### What you should do
After locating "Step 3: AMP" in the listing below, copy that line and each one after it exactly, ending with the line that has "[Reaction sequence 5]".

### Data to examine
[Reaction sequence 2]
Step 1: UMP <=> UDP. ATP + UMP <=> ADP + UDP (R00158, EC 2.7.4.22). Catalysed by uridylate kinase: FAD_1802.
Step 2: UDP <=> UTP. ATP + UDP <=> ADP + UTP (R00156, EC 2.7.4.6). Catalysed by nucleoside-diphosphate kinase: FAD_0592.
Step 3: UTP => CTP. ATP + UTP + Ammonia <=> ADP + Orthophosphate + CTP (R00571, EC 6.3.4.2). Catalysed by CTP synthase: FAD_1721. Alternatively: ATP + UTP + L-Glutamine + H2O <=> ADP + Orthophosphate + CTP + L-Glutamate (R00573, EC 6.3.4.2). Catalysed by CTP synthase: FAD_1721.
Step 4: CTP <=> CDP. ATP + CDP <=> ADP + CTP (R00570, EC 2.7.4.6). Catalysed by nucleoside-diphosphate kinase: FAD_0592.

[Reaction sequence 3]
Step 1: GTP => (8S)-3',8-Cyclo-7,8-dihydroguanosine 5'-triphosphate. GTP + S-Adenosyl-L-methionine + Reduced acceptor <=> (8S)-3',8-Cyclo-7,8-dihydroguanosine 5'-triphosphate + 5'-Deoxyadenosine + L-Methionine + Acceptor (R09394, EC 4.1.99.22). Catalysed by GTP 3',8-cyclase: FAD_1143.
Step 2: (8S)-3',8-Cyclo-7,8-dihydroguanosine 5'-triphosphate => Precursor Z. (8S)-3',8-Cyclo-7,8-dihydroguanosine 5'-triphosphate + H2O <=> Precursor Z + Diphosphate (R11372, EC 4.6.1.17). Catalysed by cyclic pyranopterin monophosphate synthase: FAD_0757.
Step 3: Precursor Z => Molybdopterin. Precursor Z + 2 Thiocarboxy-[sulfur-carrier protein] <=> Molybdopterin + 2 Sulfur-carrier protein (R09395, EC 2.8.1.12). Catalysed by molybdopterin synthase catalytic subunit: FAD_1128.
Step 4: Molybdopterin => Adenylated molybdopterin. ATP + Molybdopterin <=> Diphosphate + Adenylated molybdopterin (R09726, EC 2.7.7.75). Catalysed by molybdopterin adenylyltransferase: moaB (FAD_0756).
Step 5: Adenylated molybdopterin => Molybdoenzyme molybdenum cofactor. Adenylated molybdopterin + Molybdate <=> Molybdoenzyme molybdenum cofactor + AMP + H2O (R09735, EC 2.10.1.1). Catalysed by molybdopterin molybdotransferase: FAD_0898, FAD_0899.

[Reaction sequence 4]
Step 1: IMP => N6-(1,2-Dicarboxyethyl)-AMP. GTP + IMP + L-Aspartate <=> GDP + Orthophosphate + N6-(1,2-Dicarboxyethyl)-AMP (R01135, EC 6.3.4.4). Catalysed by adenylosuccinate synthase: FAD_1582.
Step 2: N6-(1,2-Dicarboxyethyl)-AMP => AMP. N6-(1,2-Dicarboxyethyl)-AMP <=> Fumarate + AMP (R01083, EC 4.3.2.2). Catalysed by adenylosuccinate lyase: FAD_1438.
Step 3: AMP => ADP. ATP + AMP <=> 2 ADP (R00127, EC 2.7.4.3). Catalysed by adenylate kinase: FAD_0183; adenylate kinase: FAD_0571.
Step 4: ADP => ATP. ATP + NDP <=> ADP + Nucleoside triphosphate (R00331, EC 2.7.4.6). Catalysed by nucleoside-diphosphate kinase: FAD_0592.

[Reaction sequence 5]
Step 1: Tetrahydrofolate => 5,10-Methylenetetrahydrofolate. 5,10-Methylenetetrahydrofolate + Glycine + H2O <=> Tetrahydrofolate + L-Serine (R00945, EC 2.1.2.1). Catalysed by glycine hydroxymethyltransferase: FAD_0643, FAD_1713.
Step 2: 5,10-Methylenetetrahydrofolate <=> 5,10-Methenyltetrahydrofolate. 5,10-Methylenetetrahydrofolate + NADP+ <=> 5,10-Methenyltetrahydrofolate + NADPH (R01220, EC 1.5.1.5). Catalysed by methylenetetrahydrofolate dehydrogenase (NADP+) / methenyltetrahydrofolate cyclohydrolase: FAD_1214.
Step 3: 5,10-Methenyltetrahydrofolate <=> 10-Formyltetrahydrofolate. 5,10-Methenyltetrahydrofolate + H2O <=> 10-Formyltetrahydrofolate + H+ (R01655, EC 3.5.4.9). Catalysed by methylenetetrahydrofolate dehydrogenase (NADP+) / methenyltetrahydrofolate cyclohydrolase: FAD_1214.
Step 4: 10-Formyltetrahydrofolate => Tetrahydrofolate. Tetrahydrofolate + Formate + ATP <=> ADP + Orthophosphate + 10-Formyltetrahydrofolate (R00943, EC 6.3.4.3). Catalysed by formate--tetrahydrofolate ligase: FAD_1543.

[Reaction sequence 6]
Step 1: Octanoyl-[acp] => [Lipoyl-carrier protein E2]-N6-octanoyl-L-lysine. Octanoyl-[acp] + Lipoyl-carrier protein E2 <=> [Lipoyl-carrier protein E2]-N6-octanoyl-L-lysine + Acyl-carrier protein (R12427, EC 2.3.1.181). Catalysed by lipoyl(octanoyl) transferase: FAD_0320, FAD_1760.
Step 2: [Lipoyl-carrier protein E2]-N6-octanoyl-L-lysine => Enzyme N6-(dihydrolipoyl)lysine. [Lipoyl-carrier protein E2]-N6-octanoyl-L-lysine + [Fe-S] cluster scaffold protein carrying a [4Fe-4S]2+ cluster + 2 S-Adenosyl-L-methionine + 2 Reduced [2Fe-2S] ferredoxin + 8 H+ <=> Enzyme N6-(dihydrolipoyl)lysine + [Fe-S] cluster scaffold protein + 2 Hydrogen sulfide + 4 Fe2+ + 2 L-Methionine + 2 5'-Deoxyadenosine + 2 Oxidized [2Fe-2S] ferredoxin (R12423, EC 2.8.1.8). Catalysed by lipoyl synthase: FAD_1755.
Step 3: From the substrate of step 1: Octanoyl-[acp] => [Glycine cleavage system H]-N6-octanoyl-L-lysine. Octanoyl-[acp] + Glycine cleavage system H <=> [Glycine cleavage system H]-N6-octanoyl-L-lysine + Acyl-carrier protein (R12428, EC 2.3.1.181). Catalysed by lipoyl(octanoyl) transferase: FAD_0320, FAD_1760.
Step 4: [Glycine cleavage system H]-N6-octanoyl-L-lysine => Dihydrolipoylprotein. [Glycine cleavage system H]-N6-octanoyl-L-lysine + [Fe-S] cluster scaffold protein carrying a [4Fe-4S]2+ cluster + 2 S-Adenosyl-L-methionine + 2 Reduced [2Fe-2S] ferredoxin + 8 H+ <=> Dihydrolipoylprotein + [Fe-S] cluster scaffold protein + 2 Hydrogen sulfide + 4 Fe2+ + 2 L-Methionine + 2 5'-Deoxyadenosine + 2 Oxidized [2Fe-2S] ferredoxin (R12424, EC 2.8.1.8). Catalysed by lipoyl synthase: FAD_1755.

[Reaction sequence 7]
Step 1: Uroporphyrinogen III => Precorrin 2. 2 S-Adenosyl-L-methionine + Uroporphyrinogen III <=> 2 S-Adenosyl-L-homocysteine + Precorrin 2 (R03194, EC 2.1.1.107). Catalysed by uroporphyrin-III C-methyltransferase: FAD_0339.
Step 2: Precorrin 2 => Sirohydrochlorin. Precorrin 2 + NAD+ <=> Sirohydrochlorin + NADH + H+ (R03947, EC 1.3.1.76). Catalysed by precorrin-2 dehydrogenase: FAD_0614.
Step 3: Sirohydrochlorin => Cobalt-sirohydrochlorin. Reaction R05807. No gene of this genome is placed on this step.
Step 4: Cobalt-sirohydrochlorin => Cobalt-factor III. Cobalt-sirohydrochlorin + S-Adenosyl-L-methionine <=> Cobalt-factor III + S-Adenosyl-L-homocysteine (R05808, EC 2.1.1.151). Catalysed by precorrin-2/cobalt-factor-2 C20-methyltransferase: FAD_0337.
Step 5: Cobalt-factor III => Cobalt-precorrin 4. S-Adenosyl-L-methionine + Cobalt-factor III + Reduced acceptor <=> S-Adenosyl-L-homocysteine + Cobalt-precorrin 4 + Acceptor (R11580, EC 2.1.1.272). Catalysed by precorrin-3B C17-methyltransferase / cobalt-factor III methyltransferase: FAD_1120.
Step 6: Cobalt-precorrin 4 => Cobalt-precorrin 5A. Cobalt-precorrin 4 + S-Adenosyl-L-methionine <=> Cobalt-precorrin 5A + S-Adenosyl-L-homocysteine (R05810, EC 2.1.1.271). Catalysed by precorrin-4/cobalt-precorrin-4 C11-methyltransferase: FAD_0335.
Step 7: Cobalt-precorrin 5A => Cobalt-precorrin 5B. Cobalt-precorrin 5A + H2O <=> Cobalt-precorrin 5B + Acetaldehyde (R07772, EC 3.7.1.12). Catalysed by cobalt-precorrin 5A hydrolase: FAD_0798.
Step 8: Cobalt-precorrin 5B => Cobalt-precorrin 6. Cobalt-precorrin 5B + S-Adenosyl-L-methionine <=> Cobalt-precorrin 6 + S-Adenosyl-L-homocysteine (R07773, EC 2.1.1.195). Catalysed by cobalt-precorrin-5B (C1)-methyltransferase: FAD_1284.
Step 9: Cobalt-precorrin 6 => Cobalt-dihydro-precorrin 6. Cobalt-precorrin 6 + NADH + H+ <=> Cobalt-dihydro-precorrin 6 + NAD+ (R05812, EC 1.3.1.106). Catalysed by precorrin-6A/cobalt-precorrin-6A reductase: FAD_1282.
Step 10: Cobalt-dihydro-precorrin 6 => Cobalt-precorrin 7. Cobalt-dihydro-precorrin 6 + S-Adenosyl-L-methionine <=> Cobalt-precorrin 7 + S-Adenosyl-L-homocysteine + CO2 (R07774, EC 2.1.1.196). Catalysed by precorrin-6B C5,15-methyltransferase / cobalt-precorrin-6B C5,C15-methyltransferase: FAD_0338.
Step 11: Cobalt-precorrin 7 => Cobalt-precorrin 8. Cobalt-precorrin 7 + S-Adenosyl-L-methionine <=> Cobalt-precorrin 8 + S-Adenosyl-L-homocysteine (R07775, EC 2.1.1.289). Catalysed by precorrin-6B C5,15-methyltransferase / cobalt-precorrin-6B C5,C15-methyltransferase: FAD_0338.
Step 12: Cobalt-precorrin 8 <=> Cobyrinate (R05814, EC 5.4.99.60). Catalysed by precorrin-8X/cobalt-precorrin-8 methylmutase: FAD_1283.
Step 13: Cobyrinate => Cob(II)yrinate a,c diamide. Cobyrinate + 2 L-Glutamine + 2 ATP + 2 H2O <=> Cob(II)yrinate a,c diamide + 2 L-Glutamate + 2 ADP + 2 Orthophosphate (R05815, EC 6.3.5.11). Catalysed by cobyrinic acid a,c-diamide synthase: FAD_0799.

### Result for this exercise
Step 3: AMP => ADP. ATP + AMP <=> 2 ADP (R00127, EC 2.7.4.3). Catalysed by adenylate kinase: FAD_0183; adenylate kinase: FAD_0571.
Step 4: ADP => ATP. ATP + NDP <=> ADP + Nucleoside triphosphate (R00331, EC 2.7.4.6). Catalysed by nucleoside-diphosphate kinase: FAD_0592.

[Reaction sequence 5]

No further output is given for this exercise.